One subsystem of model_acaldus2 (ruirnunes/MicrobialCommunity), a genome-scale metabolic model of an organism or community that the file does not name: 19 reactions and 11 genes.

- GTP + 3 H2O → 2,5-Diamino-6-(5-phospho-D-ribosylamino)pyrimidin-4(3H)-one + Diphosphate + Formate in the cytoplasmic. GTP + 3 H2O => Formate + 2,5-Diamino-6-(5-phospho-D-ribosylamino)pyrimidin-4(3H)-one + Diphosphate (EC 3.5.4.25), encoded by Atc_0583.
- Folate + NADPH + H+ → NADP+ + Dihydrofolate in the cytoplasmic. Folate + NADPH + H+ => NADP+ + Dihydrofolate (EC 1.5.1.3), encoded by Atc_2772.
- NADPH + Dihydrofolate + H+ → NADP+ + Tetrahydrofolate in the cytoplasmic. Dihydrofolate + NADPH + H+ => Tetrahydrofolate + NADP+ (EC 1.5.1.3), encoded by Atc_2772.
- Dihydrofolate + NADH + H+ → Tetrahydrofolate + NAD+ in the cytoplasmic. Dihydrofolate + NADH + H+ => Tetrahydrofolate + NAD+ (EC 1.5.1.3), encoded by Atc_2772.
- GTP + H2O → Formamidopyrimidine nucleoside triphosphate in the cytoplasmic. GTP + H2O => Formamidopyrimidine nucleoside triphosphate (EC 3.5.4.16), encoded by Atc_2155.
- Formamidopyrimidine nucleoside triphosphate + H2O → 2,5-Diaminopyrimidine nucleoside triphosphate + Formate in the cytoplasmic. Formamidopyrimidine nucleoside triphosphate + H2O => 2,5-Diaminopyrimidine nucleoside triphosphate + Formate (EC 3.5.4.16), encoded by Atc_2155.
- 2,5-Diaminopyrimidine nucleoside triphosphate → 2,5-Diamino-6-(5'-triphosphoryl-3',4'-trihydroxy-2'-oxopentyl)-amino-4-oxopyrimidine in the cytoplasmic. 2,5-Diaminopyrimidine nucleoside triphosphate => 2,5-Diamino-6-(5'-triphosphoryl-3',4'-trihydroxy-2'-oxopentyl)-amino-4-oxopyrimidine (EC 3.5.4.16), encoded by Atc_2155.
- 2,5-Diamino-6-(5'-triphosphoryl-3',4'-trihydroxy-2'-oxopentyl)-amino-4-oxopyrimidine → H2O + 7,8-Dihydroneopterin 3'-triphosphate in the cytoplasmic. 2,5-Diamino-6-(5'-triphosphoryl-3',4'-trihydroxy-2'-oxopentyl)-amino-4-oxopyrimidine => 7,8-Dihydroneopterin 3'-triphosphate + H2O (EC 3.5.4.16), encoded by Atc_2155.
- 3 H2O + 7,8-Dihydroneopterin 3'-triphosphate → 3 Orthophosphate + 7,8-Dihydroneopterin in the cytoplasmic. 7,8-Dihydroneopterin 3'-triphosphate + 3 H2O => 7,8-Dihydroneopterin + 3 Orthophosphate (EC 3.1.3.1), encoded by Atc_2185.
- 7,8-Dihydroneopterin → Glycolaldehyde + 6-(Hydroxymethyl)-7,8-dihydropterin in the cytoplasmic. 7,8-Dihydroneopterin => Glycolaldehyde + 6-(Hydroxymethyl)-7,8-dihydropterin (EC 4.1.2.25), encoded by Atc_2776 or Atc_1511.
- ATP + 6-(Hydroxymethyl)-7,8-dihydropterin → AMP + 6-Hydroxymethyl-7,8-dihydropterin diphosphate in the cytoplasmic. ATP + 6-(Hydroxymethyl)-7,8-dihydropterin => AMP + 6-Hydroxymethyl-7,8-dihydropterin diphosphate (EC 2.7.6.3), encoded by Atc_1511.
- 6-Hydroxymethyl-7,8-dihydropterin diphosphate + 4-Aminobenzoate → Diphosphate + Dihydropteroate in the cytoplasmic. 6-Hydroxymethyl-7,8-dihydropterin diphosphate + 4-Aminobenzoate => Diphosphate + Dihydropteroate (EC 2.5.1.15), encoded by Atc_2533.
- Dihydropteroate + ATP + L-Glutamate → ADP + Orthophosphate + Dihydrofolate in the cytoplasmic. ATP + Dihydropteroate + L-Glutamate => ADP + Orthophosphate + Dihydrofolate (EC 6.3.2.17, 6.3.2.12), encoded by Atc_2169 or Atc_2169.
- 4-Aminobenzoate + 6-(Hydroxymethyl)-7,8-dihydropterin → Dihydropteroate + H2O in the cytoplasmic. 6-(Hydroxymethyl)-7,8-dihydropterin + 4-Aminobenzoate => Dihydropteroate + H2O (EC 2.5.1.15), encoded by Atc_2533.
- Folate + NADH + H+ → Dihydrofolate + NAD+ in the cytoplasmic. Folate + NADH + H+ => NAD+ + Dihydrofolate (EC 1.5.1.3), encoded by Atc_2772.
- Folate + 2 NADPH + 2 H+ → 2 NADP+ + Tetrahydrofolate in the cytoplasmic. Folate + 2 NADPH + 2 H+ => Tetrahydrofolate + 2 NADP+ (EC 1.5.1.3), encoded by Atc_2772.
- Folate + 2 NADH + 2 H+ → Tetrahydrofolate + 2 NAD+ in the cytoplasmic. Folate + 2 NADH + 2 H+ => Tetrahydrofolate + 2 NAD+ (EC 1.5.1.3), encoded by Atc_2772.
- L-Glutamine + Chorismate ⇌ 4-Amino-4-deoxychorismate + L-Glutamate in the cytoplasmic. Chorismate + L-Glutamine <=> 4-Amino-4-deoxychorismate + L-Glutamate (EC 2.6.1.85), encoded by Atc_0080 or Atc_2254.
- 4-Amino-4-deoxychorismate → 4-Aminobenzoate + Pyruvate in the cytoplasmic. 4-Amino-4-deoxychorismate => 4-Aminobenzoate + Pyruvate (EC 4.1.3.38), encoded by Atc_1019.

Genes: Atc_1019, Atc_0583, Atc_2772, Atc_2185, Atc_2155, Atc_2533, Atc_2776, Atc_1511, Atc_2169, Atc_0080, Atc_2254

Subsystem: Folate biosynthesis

————————

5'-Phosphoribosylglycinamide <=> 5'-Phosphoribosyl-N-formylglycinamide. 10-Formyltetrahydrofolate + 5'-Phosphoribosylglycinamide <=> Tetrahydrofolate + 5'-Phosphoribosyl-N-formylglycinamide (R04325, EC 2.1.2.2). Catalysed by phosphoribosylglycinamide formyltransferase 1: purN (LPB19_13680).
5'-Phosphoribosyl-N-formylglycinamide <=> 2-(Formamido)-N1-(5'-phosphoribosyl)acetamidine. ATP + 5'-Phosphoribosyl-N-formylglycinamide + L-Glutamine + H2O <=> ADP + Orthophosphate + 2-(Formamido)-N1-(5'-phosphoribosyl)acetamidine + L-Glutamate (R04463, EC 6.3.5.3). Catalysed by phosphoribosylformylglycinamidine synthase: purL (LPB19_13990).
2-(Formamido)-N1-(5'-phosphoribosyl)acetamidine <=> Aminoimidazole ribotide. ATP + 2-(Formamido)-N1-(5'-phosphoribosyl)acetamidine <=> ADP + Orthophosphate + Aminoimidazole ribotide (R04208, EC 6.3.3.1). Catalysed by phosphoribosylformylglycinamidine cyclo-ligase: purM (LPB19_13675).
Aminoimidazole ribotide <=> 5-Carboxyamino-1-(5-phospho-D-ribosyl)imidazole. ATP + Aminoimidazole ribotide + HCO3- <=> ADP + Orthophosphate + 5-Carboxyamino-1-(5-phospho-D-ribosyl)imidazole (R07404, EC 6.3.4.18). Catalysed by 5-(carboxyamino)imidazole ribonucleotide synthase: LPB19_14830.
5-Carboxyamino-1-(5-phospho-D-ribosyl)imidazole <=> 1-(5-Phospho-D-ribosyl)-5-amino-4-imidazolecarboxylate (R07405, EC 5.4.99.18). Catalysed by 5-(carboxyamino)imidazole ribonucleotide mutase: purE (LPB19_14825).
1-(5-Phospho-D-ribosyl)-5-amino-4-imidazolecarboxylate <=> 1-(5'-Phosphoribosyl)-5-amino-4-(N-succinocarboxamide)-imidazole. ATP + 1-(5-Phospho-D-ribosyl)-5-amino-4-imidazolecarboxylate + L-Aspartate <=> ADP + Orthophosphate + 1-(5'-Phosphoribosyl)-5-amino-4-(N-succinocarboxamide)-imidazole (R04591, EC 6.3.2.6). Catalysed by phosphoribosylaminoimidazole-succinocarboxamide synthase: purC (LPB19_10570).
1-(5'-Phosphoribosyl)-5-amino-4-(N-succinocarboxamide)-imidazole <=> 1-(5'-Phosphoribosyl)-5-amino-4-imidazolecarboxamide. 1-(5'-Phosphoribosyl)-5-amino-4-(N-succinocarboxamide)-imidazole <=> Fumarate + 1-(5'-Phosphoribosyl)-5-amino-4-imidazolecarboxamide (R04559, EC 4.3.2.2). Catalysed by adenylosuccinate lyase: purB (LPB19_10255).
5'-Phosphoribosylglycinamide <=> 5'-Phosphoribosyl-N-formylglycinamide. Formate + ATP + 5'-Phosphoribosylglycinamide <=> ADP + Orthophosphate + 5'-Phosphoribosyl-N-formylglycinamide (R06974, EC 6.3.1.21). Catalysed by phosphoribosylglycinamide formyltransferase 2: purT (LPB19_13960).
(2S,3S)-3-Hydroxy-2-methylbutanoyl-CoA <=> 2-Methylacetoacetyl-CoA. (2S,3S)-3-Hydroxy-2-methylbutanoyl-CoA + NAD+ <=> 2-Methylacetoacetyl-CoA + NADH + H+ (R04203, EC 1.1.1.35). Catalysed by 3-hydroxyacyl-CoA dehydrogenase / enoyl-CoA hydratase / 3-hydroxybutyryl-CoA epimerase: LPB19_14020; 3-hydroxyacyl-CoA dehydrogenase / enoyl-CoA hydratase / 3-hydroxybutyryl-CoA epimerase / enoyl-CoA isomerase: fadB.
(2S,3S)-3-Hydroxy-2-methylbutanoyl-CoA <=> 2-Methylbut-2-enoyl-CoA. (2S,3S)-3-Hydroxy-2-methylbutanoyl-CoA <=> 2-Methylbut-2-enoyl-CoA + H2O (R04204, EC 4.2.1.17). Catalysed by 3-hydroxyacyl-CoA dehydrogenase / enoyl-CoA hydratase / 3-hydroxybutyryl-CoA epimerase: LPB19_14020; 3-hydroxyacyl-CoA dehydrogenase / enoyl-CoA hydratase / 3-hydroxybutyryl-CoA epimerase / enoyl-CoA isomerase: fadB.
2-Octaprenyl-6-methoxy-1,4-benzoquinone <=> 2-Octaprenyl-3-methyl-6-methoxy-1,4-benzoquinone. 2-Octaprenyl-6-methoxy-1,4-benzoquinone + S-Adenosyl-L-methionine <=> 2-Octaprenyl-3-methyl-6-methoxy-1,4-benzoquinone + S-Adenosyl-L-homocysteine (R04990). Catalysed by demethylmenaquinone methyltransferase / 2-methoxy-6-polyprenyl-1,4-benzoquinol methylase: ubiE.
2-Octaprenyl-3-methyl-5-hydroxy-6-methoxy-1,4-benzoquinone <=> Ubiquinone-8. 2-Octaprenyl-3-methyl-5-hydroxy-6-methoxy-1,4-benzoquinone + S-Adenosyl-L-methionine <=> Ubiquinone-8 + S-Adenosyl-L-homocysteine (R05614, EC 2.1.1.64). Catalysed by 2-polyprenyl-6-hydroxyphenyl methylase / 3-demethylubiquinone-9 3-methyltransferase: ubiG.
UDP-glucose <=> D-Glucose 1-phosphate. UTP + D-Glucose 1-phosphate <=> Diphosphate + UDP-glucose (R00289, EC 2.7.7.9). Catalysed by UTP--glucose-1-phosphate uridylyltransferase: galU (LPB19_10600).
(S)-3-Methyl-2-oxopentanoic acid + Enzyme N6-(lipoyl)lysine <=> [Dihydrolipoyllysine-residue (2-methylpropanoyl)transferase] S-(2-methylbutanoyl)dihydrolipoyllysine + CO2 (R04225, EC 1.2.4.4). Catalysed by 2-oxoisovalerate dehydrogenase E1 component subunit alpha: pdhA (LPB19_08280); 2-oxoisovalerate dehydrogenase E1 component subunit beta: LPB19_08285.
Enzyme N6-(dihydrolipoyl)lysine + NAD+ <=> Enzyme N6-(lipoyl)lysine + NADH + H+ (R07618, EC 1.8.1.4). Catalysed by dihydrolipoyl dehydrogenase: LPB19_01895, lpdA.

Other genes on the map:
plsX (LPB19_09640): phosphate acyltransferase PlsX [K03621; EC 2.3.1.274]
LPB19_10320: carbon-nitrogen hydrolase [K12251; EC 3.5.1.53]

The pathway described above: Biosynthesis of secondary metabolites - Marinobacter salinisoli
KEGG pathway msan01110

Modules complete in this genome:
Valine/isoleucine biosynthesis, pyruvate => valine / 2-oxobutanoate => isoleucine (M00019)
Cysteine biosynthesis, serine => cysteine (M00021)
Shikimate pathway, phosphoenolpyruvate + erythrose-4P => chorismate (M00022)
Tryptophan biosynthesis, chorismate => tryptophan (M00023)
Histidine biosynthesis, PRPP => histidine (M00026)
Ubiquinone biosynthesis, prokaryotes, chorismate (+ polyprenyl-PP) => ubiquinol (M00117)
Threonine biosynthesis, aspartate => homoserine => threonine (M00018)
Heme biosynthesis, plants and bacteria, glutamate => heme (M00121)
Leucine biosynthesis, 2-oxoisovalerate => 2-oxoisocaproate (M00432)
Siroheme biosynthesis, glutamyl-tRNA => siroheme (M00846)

————————

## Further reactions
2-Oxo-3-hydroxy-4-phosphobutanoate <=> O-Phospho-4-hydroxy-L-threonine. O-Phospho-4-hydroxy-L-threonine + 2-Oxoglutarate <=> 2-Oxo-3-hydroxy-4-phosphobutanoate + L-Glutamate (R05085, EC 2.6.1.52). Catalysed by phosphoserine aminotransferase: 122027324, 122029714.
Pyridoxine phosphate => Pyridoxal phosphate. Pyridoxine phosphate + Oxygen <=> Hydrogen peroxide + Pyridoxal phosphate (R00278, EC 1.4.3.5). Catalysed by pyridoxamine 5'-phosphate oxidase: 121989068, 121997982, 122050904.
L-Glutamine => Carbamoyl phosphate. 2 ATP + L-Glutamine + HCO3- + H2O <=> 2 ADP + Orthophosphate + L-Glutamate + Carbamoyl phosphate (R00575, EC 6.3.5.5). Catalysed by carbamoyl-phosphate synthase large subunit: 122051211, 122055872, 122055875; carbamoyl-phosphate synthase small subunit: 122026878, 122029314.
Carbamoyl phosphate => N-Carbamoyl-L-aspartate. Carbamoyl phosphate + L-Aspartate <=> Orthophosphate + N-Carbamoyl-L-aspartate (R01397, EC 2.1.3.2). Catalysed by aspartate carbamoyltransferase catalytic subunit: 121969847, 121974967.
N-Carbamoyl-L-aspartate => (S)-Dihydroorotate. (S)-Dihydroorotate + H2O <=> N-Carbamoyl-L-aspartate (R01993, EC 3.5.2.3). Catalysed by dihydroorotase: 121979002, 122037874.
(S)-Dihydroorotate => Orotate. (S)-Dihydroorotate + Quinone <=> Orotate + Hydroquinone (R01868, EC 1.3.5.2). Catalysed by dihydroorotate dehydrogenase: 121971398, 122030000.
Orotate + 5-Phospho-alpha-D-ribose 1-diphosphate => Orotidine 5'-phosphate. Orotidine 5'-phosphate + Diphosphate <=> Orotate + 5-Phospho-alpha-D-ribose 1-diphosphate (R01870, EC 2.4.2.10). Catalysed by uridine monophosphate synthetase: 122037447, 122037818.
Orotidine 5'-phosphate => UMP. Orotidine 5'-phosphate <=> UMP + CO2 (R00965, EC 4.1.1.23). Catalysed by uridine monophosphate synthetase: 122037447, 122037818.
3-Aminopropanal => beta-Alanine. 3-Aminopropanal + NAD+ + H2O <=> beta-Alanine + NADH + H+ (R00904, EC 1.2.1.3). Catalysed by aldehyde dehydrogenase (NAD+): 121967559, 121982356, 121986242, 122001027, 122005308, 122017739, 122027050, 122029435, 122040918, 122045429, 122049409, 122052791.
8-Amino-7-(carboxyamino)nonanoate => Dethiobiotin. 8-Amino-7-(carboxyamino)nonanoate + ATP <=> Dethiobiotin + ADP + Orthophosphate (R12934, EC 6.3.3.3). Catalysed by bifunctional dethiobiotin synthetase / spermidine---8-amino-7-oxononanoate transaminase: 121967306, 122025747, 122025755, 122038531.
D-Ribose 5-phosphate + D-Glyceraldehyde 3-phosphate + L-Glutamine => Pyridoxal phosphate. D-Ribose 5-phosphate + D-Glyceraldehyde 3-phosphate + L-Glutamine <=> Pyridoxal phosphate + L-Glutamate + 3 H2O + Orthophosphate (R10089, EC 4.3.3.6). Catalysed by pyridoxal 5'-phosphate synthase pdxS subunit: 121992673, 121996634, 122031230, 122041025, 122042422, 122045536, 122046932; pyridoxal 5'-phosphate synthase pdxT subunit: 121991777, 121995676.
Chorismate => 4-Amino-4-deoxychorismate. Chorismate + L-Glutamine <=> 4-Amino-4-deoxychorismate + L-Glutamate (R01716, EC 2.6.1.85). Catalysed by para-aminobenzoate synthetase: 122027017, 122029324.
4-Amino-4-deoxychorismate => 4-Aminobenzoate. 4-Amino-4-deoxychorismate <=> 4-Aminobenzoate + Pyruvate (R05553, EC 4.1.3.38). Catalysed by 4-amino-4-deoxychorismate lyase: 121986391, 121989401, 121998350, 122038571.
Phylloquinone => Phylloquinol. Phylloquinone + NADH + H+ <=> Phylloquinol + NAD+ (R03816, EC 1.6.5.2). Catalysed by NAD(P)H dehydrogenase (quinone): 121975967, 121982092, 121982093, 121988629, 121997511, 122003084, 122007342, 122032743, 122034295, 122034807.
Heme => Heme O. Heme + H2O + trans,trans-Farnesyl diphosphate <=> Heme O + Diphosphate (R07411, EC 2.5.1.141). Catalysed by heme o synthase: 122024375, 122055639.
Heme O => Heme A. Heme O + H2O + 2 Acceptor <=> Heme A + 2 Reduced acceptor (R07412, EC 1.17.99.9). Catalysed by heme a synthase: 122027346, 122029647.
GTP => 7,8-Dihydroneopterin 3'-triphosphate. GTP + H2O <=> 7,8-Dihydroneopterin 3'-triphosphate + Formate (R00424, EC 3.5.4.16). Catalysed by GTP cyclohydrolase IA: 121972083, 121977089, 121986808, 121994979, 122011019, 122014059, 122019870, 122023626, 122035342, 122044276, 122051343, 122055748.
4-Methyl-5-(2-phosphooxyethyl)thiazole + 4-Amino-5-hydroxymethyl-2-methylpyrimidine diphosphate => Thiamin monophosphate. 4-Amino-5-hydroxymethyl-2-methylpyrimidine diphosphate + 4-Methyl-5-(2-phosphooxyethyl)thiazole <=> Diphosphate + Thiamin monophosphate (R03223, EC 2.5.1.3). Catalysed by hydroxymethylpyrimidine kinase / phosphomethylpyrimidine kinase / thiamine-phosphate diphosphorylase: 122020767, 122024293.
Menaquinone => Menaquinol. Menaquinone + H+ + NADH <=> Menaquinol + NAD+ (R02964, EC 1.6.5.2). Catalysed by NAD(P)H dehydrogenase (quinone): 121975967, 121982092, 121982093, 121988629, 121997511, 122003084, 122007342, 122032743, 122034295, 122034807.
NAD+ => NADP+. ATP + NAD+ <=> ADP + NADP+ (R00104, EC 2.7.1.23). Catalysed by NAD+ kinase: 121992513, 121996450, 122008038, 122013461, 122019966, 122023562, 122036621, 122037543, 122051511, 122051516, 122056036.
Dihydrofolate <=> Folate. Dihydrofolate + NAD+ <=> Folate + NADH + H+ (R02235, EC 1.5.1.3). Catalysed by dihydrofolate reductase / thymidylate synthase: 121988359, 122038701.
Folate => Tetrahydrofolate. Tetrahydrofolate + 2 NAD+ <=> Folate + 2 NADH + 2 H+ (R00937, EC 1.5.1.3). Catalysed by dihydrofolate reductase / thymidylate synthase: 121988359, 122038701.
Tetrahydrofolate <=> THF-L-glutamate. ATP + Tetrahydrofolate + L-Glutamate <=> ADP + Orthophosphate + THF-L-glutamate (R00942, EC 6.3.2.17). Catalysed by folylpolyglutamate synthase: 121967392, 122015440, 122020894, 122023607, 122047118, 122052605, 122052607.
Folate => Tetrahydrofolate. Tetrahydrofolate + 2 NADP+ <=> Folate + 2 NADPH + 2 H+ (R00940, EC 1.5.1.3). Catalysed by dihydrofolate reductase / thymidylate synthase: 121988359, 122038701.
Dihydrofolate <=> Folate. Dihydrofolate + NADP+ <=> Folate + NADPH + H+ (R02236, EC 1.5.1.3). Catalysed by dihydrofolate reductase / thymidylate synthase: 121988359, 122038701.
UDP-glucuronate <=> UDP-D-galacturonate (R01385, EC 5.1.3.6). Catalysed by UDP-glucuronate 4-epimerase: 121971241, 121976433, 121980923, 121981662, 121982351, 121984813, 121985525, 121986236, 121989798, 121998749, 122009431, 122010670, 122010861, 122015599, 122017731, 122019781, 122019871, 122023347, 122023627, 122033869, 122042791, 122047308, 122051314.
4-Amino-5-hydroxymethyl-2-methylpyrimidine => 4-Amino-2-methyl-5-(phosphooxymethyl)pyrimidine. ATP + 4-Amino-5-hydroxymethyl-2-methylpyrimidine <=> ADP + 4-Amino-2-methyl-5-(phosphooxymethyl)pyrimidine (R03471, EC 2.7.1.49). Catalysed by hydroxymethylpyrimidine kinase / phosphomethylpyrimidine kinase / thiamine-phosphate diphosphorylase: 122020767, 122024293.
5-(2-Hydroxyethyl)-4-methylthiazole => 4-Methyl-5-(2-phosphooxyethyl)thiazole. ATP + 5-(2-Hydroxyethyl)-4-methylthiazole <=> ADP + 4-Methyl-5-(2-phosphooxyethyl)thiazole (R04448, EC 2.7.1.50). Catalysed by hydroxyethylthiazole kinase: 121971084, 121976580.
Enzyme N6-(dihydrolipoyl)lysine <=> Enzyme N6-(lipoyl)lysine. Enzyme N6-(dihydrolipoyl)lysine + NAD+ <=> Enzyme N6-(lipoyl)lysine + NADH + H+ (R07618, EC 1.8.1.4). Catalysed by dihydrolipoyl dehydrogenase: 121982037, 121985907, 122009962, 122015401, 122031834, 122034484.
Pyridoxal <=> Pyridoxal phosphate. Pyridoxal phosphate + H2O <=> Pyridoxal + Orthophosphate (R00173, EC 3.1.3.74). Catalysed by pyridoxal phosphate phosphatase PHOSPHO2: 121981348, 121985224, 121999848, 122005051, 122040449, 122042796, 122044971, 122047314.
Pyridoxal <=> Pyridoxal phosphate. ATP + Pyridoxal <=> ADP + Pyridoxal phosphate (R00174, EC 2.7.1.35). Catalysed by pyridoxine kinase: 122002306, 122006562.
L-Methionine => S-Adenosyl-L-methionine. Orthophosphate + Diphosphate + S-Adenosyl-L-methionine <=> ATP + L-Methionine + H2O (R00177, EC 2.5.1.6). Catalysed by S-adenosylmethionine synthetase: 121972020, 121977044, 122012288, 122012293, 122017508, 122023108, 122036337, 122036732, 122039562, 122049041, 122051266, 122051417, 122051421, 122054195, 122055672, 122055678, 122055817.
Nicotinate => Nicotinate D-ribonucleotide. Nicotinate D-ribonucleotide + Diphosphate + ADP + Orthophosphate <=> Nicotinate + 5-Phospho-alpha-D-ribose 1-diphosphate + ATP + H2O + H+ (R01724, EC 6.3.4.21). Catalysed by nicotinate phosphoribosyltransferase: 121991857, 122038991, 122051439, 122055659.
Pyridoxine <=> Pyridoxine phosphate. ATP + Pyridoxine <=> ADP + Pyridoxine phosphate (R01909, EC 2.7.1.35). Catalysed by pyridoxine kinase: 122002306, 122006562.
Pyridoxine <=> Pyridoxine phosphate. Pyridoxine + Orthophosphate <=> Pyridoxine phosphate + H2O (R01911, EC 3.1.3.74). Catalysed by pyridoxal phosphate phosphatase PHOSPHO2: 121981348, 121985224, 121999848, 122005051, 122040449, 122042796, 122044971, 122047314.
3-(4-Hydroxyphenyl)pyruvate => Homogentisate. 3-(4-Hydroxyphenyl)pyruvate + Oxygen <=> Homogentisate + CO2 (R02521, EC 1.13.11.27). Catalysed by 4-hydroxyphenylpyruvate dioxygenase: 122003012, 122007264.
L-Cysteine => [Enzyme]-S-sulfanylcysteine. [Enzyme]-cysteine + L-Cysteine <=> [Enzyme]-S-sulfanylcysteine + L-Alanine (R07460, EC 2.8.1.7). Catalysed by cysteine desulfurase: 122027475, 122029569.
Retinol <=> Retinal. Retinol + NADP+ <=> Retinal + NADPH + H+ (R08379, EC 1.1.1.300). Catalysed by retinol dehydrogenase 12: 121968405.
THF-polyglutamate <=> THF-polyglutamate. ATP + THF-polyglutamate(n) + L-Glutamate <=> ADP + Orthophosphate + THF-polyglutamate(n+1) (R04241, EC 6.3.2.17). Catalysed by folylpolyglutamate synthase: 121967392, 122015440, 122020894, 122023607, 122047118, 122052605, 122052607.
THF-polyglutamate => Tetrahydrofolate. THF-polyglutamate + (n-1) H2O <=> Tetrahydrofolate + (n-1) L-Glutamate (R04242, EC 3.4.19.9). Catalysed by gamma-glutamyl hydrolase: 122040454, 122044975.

————————

Activity:
In the listing above, locate the line containing "Pyridoxine <=> Pyridoxine phosphate. Pyridoxine" and the line containing "Retinol <=> Retinal.", then transcribe both and every line between them verbatim.

Solution for this problem:
Pyridoxine <=> Pyridoxine phosphate. Pyridoxine + Orthophosphate <=> Pyridoxine phosphate + H2O (R01911, EC 3.1.3.74). Catalysed by pyridoxal phosphate phosphatase PHOSPHO2: 121981348, 121985224, 121999848, 122005051, 122040449, 122042796, 122044971, 122047314.
3-(4-Hydroxyphenyl)pyruvate => Homogentisate. 3-(4-Hydroxyphenyl)pyruvate + Oxygen <=> Homogentisate + CO2 (R02521, EC 1.13.11.27). Catalysed by 4-hydroxyphenylpyruvate dioxygenase: 122003012, 122007264.
L-Cysteine => [Enzyme]-S-sulfanylcysteine. [Enzyme]-cysteine + L-Cysteine <=> [Enzyme]-S-sulfanylcysteine + L-Alanine (R07460, EC 2.8.1.7). Catalysed by cysteine desulfurase: 122027475, 122029569.
Retinol <=> Retinal. Retinol + NADP+ <=> Retinal + NADPH + H+ (R08379, EC 1.1.1.300). Catalysed by retinol dehydrogenase 12: 121968405.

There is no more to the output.